Chris Timm, Executive Director
Photo Credit Tim Greenway
This spring, I shared with subscribers to the Rhumb Line, our biannual print newsletter, that the museum would reenergize around our mission, vision, and values. To that end, over the course of the last few months we have engaged in a collaborative and inclusive conversation, engaging staff, trustees, and volunteers to identify the ways we can better serve our community. I also asked our loyal Rhumb Line readers to share what stories are meaningful or inspiring—how can we better welcome you aboard?
Clear areas of consensus emerged from these conversations. Our desire to be an inclusive museum—one that welcomes all and shares stories that matter. Our need to directly engage families and multigenerational groups, to invite in future generations. Our belief that we are here to educate; to connect maritime past, present, and future; and to be a forum for community dialogue. Our recognition that, as an interdisciplinary museum, we embrace the rich diversity of maritime topics. And our geographic compass—we are rooted in Maine and we strive to tell big, meaningful stories of global relevance.

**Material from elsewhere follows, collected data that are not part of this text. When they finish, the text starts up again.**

Arginine and proline metabolism - Streptomyces fungicidicus
KEGG pathway sfug00330
Organism: Streptomyces fungicidicus (Prokaryotes > Bacteria > Actinomycetota > Streptomyces)
Class: Metabolism > Amino acid metabolism

Proline metabolism (module M00972, complete in this genome)
1) L-Ornithine <=> L-Glutamate 5-semialdehyde. L-Ornithine + 2-Oxoglutarate <=> L-Glutamate 5-semialdehyde + L-Glutamate (R00667, EC 2.6.1.13). Catalysed by ornithine--oxo-acid transaminase: rocD (CNQ36_04760), CNQ36_31035.
2) L-Glutamate 5-semialdehyde <=> (S)-1-Pyrroline-5-carboxylate. L-Glutamate 5-semialdehyde <=> (S)-1-Pyrroline-5-carboxylate + H2O (R03314). Non-enzymatic.
3) (S)-1-Pyrroline-5-carboxylate <=> L-Proline. L-Proline + NAD+ <=> (S)-1-Pyrroline-5-carboxylate + NADH + H+ (R01248, EC 1.5.1.2). Catalysed by pyrroline-5-carboxylate reductase: proC (CNQ36_19710). Alternatively: L-Proline + NADP+ <=> (S)-1-Pyrroline-5-carboxylate + NADPH + H+ (R01251, EC 1.5.1.2). Catalysed by pyrroline-5-carboxylate reductase: proC.
4) L-Proline => (S)-1-Pyrroline-5-carboxylate. L-Proline + Quinone <=> (S)-1-Pyrroline-5-carboxylate + Hydroquinone (R01253, EC 1.5.5.2). Catalysed by proline dehydrogenase: CNQ36_27815.

Proline biosynthesis, glutamate => proline (module M00015, complete in this genome)
1) L-Glutamate => L-Glutamyl 5-phosphate. ATP + L-Glutamate <=> ADP + L-Glutamyl 5-phosphate (R00239, EC 2.7.2.11). Catalysed by glutamate 5-kinase: CNQ36_11755.
2) L-Glutamyl 5-phosphate => L-Glutamate 5-semialdehyde. L-Glutamate 5-semialdehyde + Orthophosphate + NADP+ <=> L-Glutamyl 5-phosphate + NADPH + H+ (R03313, EC 1.2.1.41). Catalysed by glutamate-5-semialdehyde dehydrogenase: CNQ36_11745.
3) L-Glutamate 5-semialdehyde <=> (S)-1-Pyrroline-5-carboxylate. L-Glutamate 5-semialdehyde <=> (S)-1-Pyrroline-5-carboxylate + H2O (R03314). Non-enzymatic.
4) (S)-1-Pyrroline-5-carboxylate <=> L-Proline. Reaction R01251 (proC), as in step 3 of module M00972.

Polyamine biosynthesis, arginine => ornithine => putrescine (module M00134, complete in this genome)
1) L-Arginine => L-Ornithine. L-Arginine + 2 H2O <=> L-Ornithine + CO2 + 2 Ammonia (R13308, EC 3.5.3.27). Catalysed by arginine dihydrolase: CNQ36_04755.
2) L-Ornithine => Putrescine. L-Ornithine <=> Putrescine + CO2 (R00670, EC 4.1.1.17). Catalysed by ornithine decarboxylase: CNQ36_30000.

Polyamine biosynthesis, arginine => agmatine => putrescine => spermidine (module M00133, partly present)
1) L-Arginine => Agmatine. L-Arginine <=> Agmatine + CO2 (R00566, EC 4.1.1.19). Catalysed by arginine decarboxylase: CNQ36_32130.
2) Agmatine => Putrescine. Reaction R01157. No gene of this genome is placed on this step.
3) New starting compound: S-Adenosyl-L-methionine => S-Adenosylmethioninamine. Reaction R00178. No gene of this genome is placed on this step.
4) S-Adenosylmethioninamine + Putrescine => Spermidine. S-Adenosylmethioninamine + Putrescine <=> 5'-Methylthioadenosine + Spermidine (R01920, EC 2.5.1.16). Catalysed by spermidine synthase: CNQ36_18605.

Further reactions
- N4-Acetylaminobutanal => 4-Acetamidobutanoate. N4-Acetylaminobutanal + NAD+ + H2O <=> 4-Acetamidobutanoate + NADH + H+ (R05050, EC 1.2.1.3). Catalysed by aldehyde dehydrogenase (NAD+): CNQ36_07215, CNQ36_19360, CNQ36_22155.
- L-Glutamate 5-semialdehyde => L-Glutamate. L-Glutamate 5-semialdehyde + NADP+ + H2O <=> L-Glutamate + NADPH + H+ (R13148, EC 1.2.1.88). Catalysed by 1-pyrroline-5-carboxylate dehydrogenase: pruA (CNQ36_27820).
- 4-Guanidinobutanamide => 4-Guanidinobutanoate. 4-Guanidinobutanamide + H2O <=> 4-Guanidinobutanoate + Ammonia (R03180, EC 3.5.1.4). Catalysed by amidase: CNQ36_18995, CNQ36_20600, CNQ36_23195.
- 4-Aminobutyraldehyde => 4-Aminobutanoate. 4-Aminobutyraldehyde + NADP+ + H2O <=> 4-Aminobutanoate + NADPH + H+ (R01986, EC 1.2.1.3). Catalysed by aldehyde dehydrogenase (NAD+): CNQ36_07215, CNQ36_19360, CNQ36_22155.
- 4-Aminobutyraldehyde => 4-Aminobutanoate. 4-Aminobutyraldehyde + NAD+ + H2O <=> 4-Aminobutanoate + NADH + H+ (R02549, EC 1.2.1.3). Catalysed by aldehyde dehydrogenase (NAD+): CNQ36_07215, CNQ36_19360, CNQ36_22155.
- Putrescine => N-Acetylputrescine. Acetyl-CoA + Putrescine <=> CoA + N-Acetylputrescine (R01154, EC 2.3.1.57). Catalysed by diamine N-acetyltransferase: CNQ36_15655.
- Creatinine <=> Creatine. Creatinine + H2O <=> Creatine (R01884, EC 3.5.2.10). Catalysed by creatinine amidohydrolase: CNQ36_30505.
- Creatinine => N-Methylhydantoin. Creatinine + H2O <=> N-Methylhydantoin + Ammonia (R02922, EC 3.5.4.21). Catalysed by cytosine/creatinine deaminase: CNQ36_20850; cytosine/creatinine deaminase: CNQ36_20115.
- L-Glutamate 5-semialdehyde => L-Glutamate. L-Glutamate 5-semialdehyde + NAD+ + H2O <=> L-Glutamate + NADH + H+ (R00245, EC 1.2.1.88). Catalysed by 1-pyrroline-5-carboxylate dehydrogenase: pruA.
- (S)-1-Pyrroline-5-carboxylate => L-Glutamate. (S)-1-Pyrroline-5-carboxylate + NAD+ + 2 H2O <=> L-Glutamate + NADH + H+ (R00707, EC 1.2.1.88). Catalysed by 1-pyrroline-5-carboxylate dehydrogenase: pruA.
- L-1-Pyrroline-3-hydroxy-5-carboxylate => Hydroxyproline. Hydroxyproline + NAD+ <=> L-1-Pyrroline-3-hydroxy-5-carboxylate + NADH + H+ (R03291, EC 1.5.1.2). Catalysed by pyrroline-5-carboxylate reductase: proC.
- L-1-Pyrroline-3-hydroxy-5-carboxylate => Hydroxyproline. Hydroxyproline + NADP+ <=> L-1-Pyrroline-3-hydroxy-5-carboxylate + NADPH + H+ (R03293, EC 1.5.1.2). Catalysed by pyrroline-5-carboxylate reductase: proC.
- L-4-Hydroxyglutamate semialdehyde => L-erythro-4-Hydroxyglutamate. L-erythro-4-Hydroxyglutamate + NADH + H+ <=> L-4-Hydroxyglutamate semialdehyde + NAD+ + H2O (R05051, EC 1.2.1.88). Catalysed by 1-pyrroline-5-carboxylate dehydrogenase: pruA.
- L-erythro-4-Hydroxyglutamate => (4R)-4-Hydroxy-2-oxoglutarate. L-erythro-4-Hydroxyglutamate + 2-Oxoglutarate <=> (4R)-4-Hydroxy-2-oxoglutarate + L-Glutamate (R05052, EC 2.6.1.1). Catalysed by aspartate aminotransferase: CNQ36_20890.
- L-1-Pyrroline-3-hydroxy-5-carboxylate => L-erythro-4-Hydroxyglutamate. L-1-Pyrroline-3-hydroxy-5-carboxylate + NAD+ + 2 H2O <=> L-erythro-4-Hydroxyglutamate + NADH + H+ (R04444, EC 1.2.1.88). Catalysed by 1-pyrroline-5-carboxylate dehydrogenase: pruA.
- L-1-Pyrroline-3-hydroxy-5-carboxylate => L-erythro-4-Hydroxyglutamate. L-1-Pyrroline-3-hydroxy-5-carboxylate + NADP+ + 2 H2O <=> L-erythro-4-Hydroxyglutamate + NADPH + H+ (R04445, EC 1.2.1.88). Catalysed by 1-pyrroline-5-carboxylate dehydrogenase: pruA.
- L-Proline <=> D-Proline (R01255, EC 5.1.1.4). Catalysed by proline racemase: CNQ36_31440.
- D-Proline => 1-Pyrroline-2-carboxylate. D-Proline + Oxygen <=> 1-Pyrroline-2-carboxylate + Hydrogen peroxide (R02894, EC 1.4.3.3). Catalysed by D-amino-acid oxidase: CNQ36_30900.
- Peptide => L-Proline. Peptide + H2O <=> L-Proline + Peptide (R00135, EC 3.4.11.5). Catalysed by proline iminopeptidase: pip (CNQ36_08775).

Other genes on the map
- speB (CNQ36_12575): agmatinase [K25365; EC 3.5.3.7, 3.5.3.10]

Compounds on the map
Peptide; S-Adenosyl-L-methionine; Pyruvate; L-Glutamate; Glyoxylate; L-Arginine; L-Ornithine; Urea; Putrescine; L-Proline; Agmatine; Sarcosine; p-Coumaroyl-CoA; Creatine; Spermidine; 4-Aminobutanoate; Feruloyl-CoA; 5-Aminopentanoate; N-Carbamoylputrescine; L-Aspartate 4-semialdehyde; Nitric oxide; 4-Aminobutyraldehyde; Guanidinoacetate; Spermine; D-Proline; Creatinine; Homocarnosine; 1,3-Diaminopropane; 4-Guanidinobutanoate; N-Carbamoylsarcosine; 5-Amino-2-oxopentanoic acid; S-Adenosylmethioninamine; Hydroxyproline; L-Glutamate 5-semialdehyde; N-Acetyl-L-glutamate 5-semialdehyde; Nopaline; Phosphocreatine; N-Methylhydantoin; 4-Guanidinobutanal; N-Acetylputrescine; 4-Acetamidobutanoate; 4-Guanidinobutanamide; Phosphoguanidinoacetate; L-Glutamyl 5-phosphate; N2-Succinyl-L-arginine; Norspermidine; N2-Succinyl-L-ornithine; 1-Pyrroline-2-carboxylate; 5-Guanidino-2-oxopentanoate; (S)-1-Pyrroline-5-carboxylate; Octopine; L-1-Pyrroline-3-hydroxy-5-carboxylate; trans-3-Hydroxy-L-proline; N-Succinyl-L-glutamate; N-Succinyl-L-glutamate 5-semialdehyde; N(omega)-Hydroxyarginine; N4-Acetylaminobutanal; L-4-Hydroxyglutamate semialdehyde; L-Arginine phosphate; (4R)-4-Hydroxy-2-oxoglutarate; L-erythro-4-Hydroxyglutamate; Feruloylputrescine; gamma-L-Glutamylputrescine; gamma-Glutamyl-gamma-aminobutyraldehyde; 4-(L-gamma-Glutamylamino)butanoate; Carboxyspermidine; Carboxynorspermidine; p-Coumaroylputrescine; cis-3-Hydroxy-L-proline; N1-(3-Aminopropyl)agmatine; N1-[(S)-3-amino-3-carboxypropyl]agmatine

Modules complete in this genome
- Polyamine biosynthesis, arginine => ornithine => putrescine (M00134)
- Proline biosynthesis, glutamate => proline (M00015)
- Proline degradation, proline => glutamate (M00970)
- Proline metabolism (M00972)

Related pathways
- Citrate cycle (TCA cycle); Arginine biosynthesis; Alanine, aspartate and glutamate metabolism; Glycine, serine and threonine metabolism; Cysteine and methionine metabolism; Lysine degradation; beta-Alanine metabolism; D-Amino acid metabolism; Glutathione metabolism; Glyoxylate and dicarboxylate metabolism; Butanoate metabolism; Pantothenate and CoA biosynthesis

After sustained and meaningful discussions, I’m pleased to share the updated statements that were passed unanimously by our Board of Trustees in September:
Our Mission: Maine Maritime Museum’s mission is to connect people to the past, present, and future of Maine’s waterways and their global reach.
Our Vision: Our vision is to be a leading cultural institution and community pillar. As active stewards and educators of history and culture, of our historic site, and of our collections, we strive to inspire an ever-growing audience to experience the local, regional, and global stories of Maine.
Our Values: We We value progress—removing barriers to access, broadening our audience, building community, expanding scholarship, and innovating our stories and storytelling methods. We value respect— sustaining the people, places, and resources in our care, prioritizing equity in our work, and creating a supportive environment that empowers individuals to thrive.
Museums must revisit their mission periodically to ensure they are framed in a way that meets the current and future needs of our community. In this case, the evolution is not a seismic shift but a thoughtful acknowledgement of the museum’s past, our recent successes, and new responsibilities.
In his remarks opening the museum’s first permanent location in 1964—with exhibits telling our core stories through paintings and artifacts traded across the world—
our first president William Mussenden shared the following reminder, worth revisiting:
“This museum is not a memorial to an industry that is dead, nor is it being dedicated as a reminder of the good old days. What you will see here is merely the evidence of that which has
happened in a community, where progress is still being made.”
Connecting the past, present, and future of maritime Maine, and how this story is one of global relevance, has long been a common thread in our history. It is worth renewing our commitment to this purpose, as we identify new programs and exhibits that reveal maritime Maine to be a place where progress has been, and still is being, made.